┌─ LISTED RECORDS

55. oxysterol 7-alpha-hydroxylase (P45039A1r), EC 1.14.13.99
   o2 + H+ + NADPH + 24-hydroxycholesterol → h2o + NADP+ + 7-alpha,24(s)-dihydroxycholesterol  (endoplasmic reticulum)
   Genes: LOC100759356 and Por

56. alcohol dehydrogenase Bile acid biosynthesis EC:1.1.1.1 (r0739)
   NAD+ + 3alpha,7alpha,26-trihydroxy-5beta-cholestane ⇌ H+ + NADH + 3alpha,7alpha-dihydroxy-5beta-cholestan-26-al  (cytosol)
   Genes: LOC100767061 or Adh7 or Adh5

57. 3Alpha, 7Alpha-Dihydroxy-5Beta-Cholestan-26-Al:NAD+ Oxidoreductase Bile Acid Biosynthesis (r0688)
   h2o + NAD+ + 3alpha,7alpha-dihydroxy-5beta-cholestan-26-al ⇌ 2 H+ + NADH + 3alpha,7alpha-dihydroxy-5beta-cholestanate  (cytosol)
   Genes: LOC100757658 or Aldh2 or Aldh1b1 or Aldh9a1 or Aldh7a1

58. RE1796 (RE1796M)
   NAD+ + 20-hydroxycholesterol ⇌ H+ + NADH + 7alpha-hydroxycholest-4-en-3-one  (mitochondrion)
   Genes: LOC100770922

59. RE1810 (RE1810M)
   2 NADP+ + 3alpha,7alpha-dihydroxy-5beta-cholestane ⇌ 2 H+ + 2 NADPH + 7alpha-hydroxycholest-4-en-3-one  (mitochondrion)

60. RE1835 (RE1835C), EC 3.1.2.27
   h2o + chenodeoxycholoyl coenzyme a → H+ + CoA + chenodeoxycholate  (cytosol)
   Genes: Acot6 or LOC100753824 or Baat

61. Formation of 7-Ketolithocholate (7KLITCHOLc)
   H+ + o2 + NADPH + chenodeoxycholate → 2 h2o + NADP+ + 7-ketolithocholate  (cytosol)
   Genes: Hsd17b10

62. RE1845 (RE1845C), EC 2.3.1.65
   taurine c2h7no3s + chenodeoxycholoyl coenzyme a ⇌ CoA + taurochenodeoxycholate  (cytosol)
   Genes: Baat

63. Palmitoyl Coenzyme A Hydrolase (RE2649C)
   h2o + propanoyl-coa ⇌ H+ + CoA + propionate (n-c3:0)  (cytosol)
   Genes: LOC100753259 or LOC100753824 or Acot7 or Baat or LOC100756541 or Them5 or Them4 or LOC100772859 or LOC100773433 or LOC118238884

64. Very-long-chain-fatty-acid-CoA ligase (VLCS2p), EC 6.2.1.7
   CoA + atp c10h12n5o13p3 + 3alpha,7alpha-dihydroxy-5beta-cholestanate → diphosphate + amp c10h12n5o7p + 3alpha,7alpha-dihydroxy-5beta-cholestanoyl-coa  (peroxisome)
   Genes: Slc27a2

65. Very-long-chain-fatty-acid-CoA ligase (VLCSp), EC 6.2.1.7
   CoA + atp c10h12n5o13p3 + 3alpha,7alpha,12alpha-trihydroxy-5beta-cholestanoate → diphosphate + amp c10h12n5o7p + 3alpha,7alpha,12alpha-trihydroxy-5beta-cholestanoyl-coa  (peroxisome)
   Genes: Slc27a2

66. alpha-methylacyl-CoA racemase (AMACRp)
   3alpha,7alpha,12alpha-trihydroxy-5beta-cholestanoyl-coa → 3alpha,7alpha,12alpha-trihydroxy-5beta-cholestanoyl-coa(s)  (peroxisome)
   Genes: LOC100758278

67. acyl-Coenzyme A oxidase 2, branched chain (ACOX2x)
   o2 + FADH2 + 3alpha,7alpha,12alpha-trihydroxy-5beta-cholestanoyl-coa(s) → 2 h2o + FAD + 3alpha,7alpha,12alpha-trihydroxy-5beta-cholest-24-enoyl-coa  (peroxisome)
   Genes: Acox2

68. (24R,25R)-3alpha,7alpha,12alpha,24-tetrahydroxy-5beta-cholestanoyl- CoA hydro-lyase (r0744)
   h2o + 3alpha,7alpha,12alpha-trihydroxy-5beta-cholest-24-enoyl-coa → 3alpha,7alpha,12alpha,24-tetrahydroxy-5beta-cholestanoyl-coa  (peroxisome)
   Genes: Hsd17b4

69. hydroxysteroid (17-beta) dehydrogenase 4 (HSD17B4x)
   h2o + NADP+ + 3alpha,7alpha,12alpha-trihydroxy-5beta-cholest-24-enoyl-coa → H+ + NADPH + 3alpha,7alpha,12alpha-trihydroxy-5beta-24-oxocholestanoyl-coa  (peroxisome)
   Genes: Hsd17b4

70. acyl-Coenzyme A dehydrogenase family, member 9 Bile acid biosynthesis EC:1.3.3.6 (r0706)
   o2 + 3alpha,7alpha,12alpha-trihydroxy-5beta-cholestanoyl-coa → hydrogen peroxide + 3alpha,7alpha,12alpha-trihydroxy-5beta-cholest-24-enoyl-coa  (peroxisome)
   Genes: Acad9

71. Formation of Ursodeoxycholyl Coa (URSCHOLCOAc)
   atp c10h12n5o13p3 + CoA + ursodeoxycholate → amp c10h12n5o7p + diphosphate + ursodeoxycholyl coenzyme a  (cytosol)

72. Formation of Tauroursodeoxycholate (HC02195c)
   taurine c2h7no3s + ursodeoxycholyl coenzyme a → CoA + tauroursodeoxycholate  (cytosol)
   Genes: Baat

73. Transport of Bile Acid, Tauroursodeoxycholate, Active Transport (HC02195te)
   atp c10h12n5o13p3 [cytosol] + h2o [cytosol] + tauroursodeoxycholate [cytosol] → H+ [cytosol] + phosphate [cytosol] + adp c10h12n5o10p2 [cytosol] + tauroursodeoxycholate [extracellular space]
   Genes: Abcb11 or Abcc3 or Abcc2

Genes: Gmps, Hsd17b4, Hsd17b10, Acox2, LOC100770100, Akr1d1, LOC100758278, Baat, Ch25h, LOC100751584, Abcb11, Abcc3, Abcc2, Acox3, Acox1, LOC100754813, Scp2, Myo5b, Hsd3b7, Slc27a5, Slc27a2, Fdx1, Fdxr, LOC100759356, Por, LOC100769865, LOC100770995, LOC100757658, Aldh2, Aldh1b1, Aldh9a1, Aldh7a1, Acaa2, Hadhb, Acad9, LOC100767061, Adh7, Adh5, LOC100770922, LOC100772859, Acot7, LOC100761464, LOC100773433, Acot6, LOC100753824, LOC100753259, LOC100756541, Them5, Them4, LOC118238884, LOC100753522, LOC100757371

└─

WORK TASK
Exact copies of all the entries above should be returned.

EXPECTED OUTPUT
55. oxysterol 7-alpha-hydroxylase (P45039A1r), EC 1.14.13.99
   o2 + H+ + NADPH + 24-hydroxycholesterol → h2o + NADP+ + 7-alpha,24(s)-dihydroxycholesterol  (endoplasmic reticulum)
   Genes: LOC100759356 and Por

56. alcohol dehydrogenase Bile acid biosynthesis EC:1.1.1.1 (r0739)
   NAD+ + 3alpha,7alpha,26-trihydroxy-5beta-cholestane ⇌ H+ + NADH + 3alpha,7alpha-dihydroxy-5beta-cholestan-26-al  (cytosol)
   Genes: LOC100767061 or Adh7 or Adh5

57. 3Alpha, 7Alpha-Dihydroxy-5Beta-Cholestan-26-Al:NAD+ Oxidoreductase Bile Acid Biosynthesis (r0688)
   h2o + NAD+ + 3alpha,7alpha-dihydroxy-5beta-cholestan-26-al ⇌ 2 H+ + NADH + 3alpha,7alpha-dihydroxy-5beta-cholestanate  (cytosol)
   Genes: LOC100757658 or Aldh2 or Aldh1b1 or Aldh9a1 or Aldh7a1

58. RE1796 (RE1796M)
   NAD+ + 20-hydroxycholesterol ⇌ H+ + NADH + 7alpha-hydroxycholest-4-en-3-one  (mitochondrion)
   Genes: LOC100770922

59. RE1810 (RE1810M)
   2 NADP+ + 3alpha,7alpha-dihydroxy-5beta-cholestane ⇌ 2 H+ + 2 NADPH + 7alpha-hydroxycholest-4-en-3-one  (mitochondrion)

60. RE1835 (RE1835C), EC 3.1.2.27
   h2o + chenodeoxycholoyl coenzyme a → H+ + CoA + chenodeoxycholate  (cytosol)
   Genes: Acot6 or LOC100753824 or Baat

61. Formation of 7-Ketolithocholate (7KLITCHOLc)
   H+ + o2 + NADPH + chenodeoxycholate → 2 h2o + NADP+ + 7-ketolithocholate  (cytosol)
   Genes: Hsd17b10

62. RE1845 (RE1845C), EC 2.3.1.65
   taurine c2h7no3s + chenodeoxycholoyl coenzyme a ⇌ CoA + taurochenodeoxycholate  (cytosol)
   Genes: Baat

63. Palmitoyl Coenzyme A Hydrolase (RE2649C)
   h2o + propanoyl-coa ⇌ H+ + CoA + propionate (n-c3:0)  (cytosol)
   Genes: LOC100753259 or LOC100753824 or Acot7 or Baat or LOC100756541 or Them5 or Them4 or LOC100772859 or LOC100773433 or LOC118238884

64. Very-long-chain-fatty-acid-CoA ligase (VLCS2p), EC 6.2.1.7
   CoA + atp c10h12n5o13p3 + 3alpha,7alpha-dihydroxy-5beta-cholestanate → diphosphate + amp c10h12n5o7p + 3alpha,7alpha-dihydroxy-5beta-cholestanoyl-coa  (peroxisome)
   Genes: Slc27a2

65. Very-long-chain-fatty-acid-CoA ligase (VLCSp), EC 6.2.1.7
   CoA + atp c10h12n5o13p3 + 3alpha,7alpha,12alpha-trihydroxy-5beta-cholestanoate → diphosphate + amp c10h12n5o7p + 3alpha,7alpha,12alpha-trihydroxy-5beta-cholestanoyl-coa  (peroxisome)
   Genes: Slc27a2

66. alpha-methylacyl-CoA racemase (AMACRp)
   3alpha,7alpha,12alpha-trihydroxy-5beta-cholestanoyl-coa → 3alpha,7alpha,12alpha-trihydroxy-5beta-cholestanoyl-coa(s)  (peroxisome)
   Genes: LOC100758278

67. acyl-Coenzyme A oxidase 2, branched chain (ACOX2x)
   o2 + FADH2 + 3alpha,7alpha,12alpha-trihydroxy-5beta-cholestanoyl-coa(s) → 2 h2o + FAD + 3alpha,7alpha,12alpha-trihydroxy-5beta-cholest-24-enoyl-coa  (peroxisome)
   Genes: Acox2

68. (24R,25R)-3alpha,7alpha,12alpha,24-tetrahydroxy-5beta-cholestanoyl- CoA hydro-lyase (r0744)
   h2o + 3alpha,7alpha,12alpha-trihydroxy-5beta-cholest-24-enoyl-coa → 3alpha,7alpha,12alpha,24-tetrahydroxy-5beta-cholestanoyl-coa  (peroxisome)
   Genes: Hsd17b4

69. hydroxysteroid (17-beta) dehydrogenase 4 (HSD17B4x)
   h2o + NADP+ + 3alpha,7alpha,12alpha-trihydroxy-5beta-cholest-24-enoyl-coa → H+ + NADPH + 3alpha,7alpha,12alpha-trihydroxy-5beta-24-oxocholestanoyl-coa  (peroxisome)
   Genes: Hsd17b4

70. acyl-Coenzyme A dehydrogenase family, member 9 Bile acid biosynthesis EC:1.3.3.6 (r0706)
   o2 + 3alpha,7alpha,12alpha-trihydroxy-5beta-cholestanoyl-coa → hydrogen peroxide + 3alpha,7alpha,12alpha-trihydroxy-5beta-cholest-24-enoyl-coa  (peroxisome)
   Genes: Acad9

71. Formation of Ursodeoxycholyl Coa (URSCHOLCOAc)
   atp c10h12n5o13p3 + CoA + ursodeoxycholate → amp c10h12n5o7p + diphosphate + ursodeoxycholyl coenzyme a  (cytosol)

72. Formation of Tauroursodeoxycholate (HC02195c)
   taurine c2h7no3s + ursodeoxycholyl coenzyme a → CoA + tauroursodeoxycholate  (cytosol)
   Genes: Baat

73. Transport of Bile Acid, Tauroursodeoxycholate, Active Transport (HC02195te)
   atp c10h12n5o13p3 [cytosol] + h2o [cytosol] + tauroursodeoxycholate [cytosol] → H+ [cytosol] + phosphate [cytosol] + adp c10h12n5o10p2 [cytosol] + tauroursodeoxycholate [extracellular space]
   Genes: Abcb11 or Abcc3 or Abcc2

Genes: Gmps, Hsd17b4, Hsd17b10, Acox2, LOC100770100, Akr1d1, LOC100758278, Baat, Ch25h, LOC100751584, Abcb11, Abcc3, Abcc2, Acox3, Acox1, LOC100754813, Scp2, Myo5b, Hsd3b7, Slc27a5, Slc27a2, Fdx1, Fdxr, LOC100759356, Por, LOC100769865, LOC100770995, LOC100757658, Aldh2, Aldh1b1, Aldh9a1, Aldh7a1, Acaa2, Hadhb, Acad9, LOC100767061, Adh7, Adh5, LOC100770922, LOC100772859, Acot7, LOC100761464, LOC100773433, Acot6, LOC100753824, LOC100753259, LOC100756541, Them5, Them4, LOC118238884, LOC100753522, LOC100757371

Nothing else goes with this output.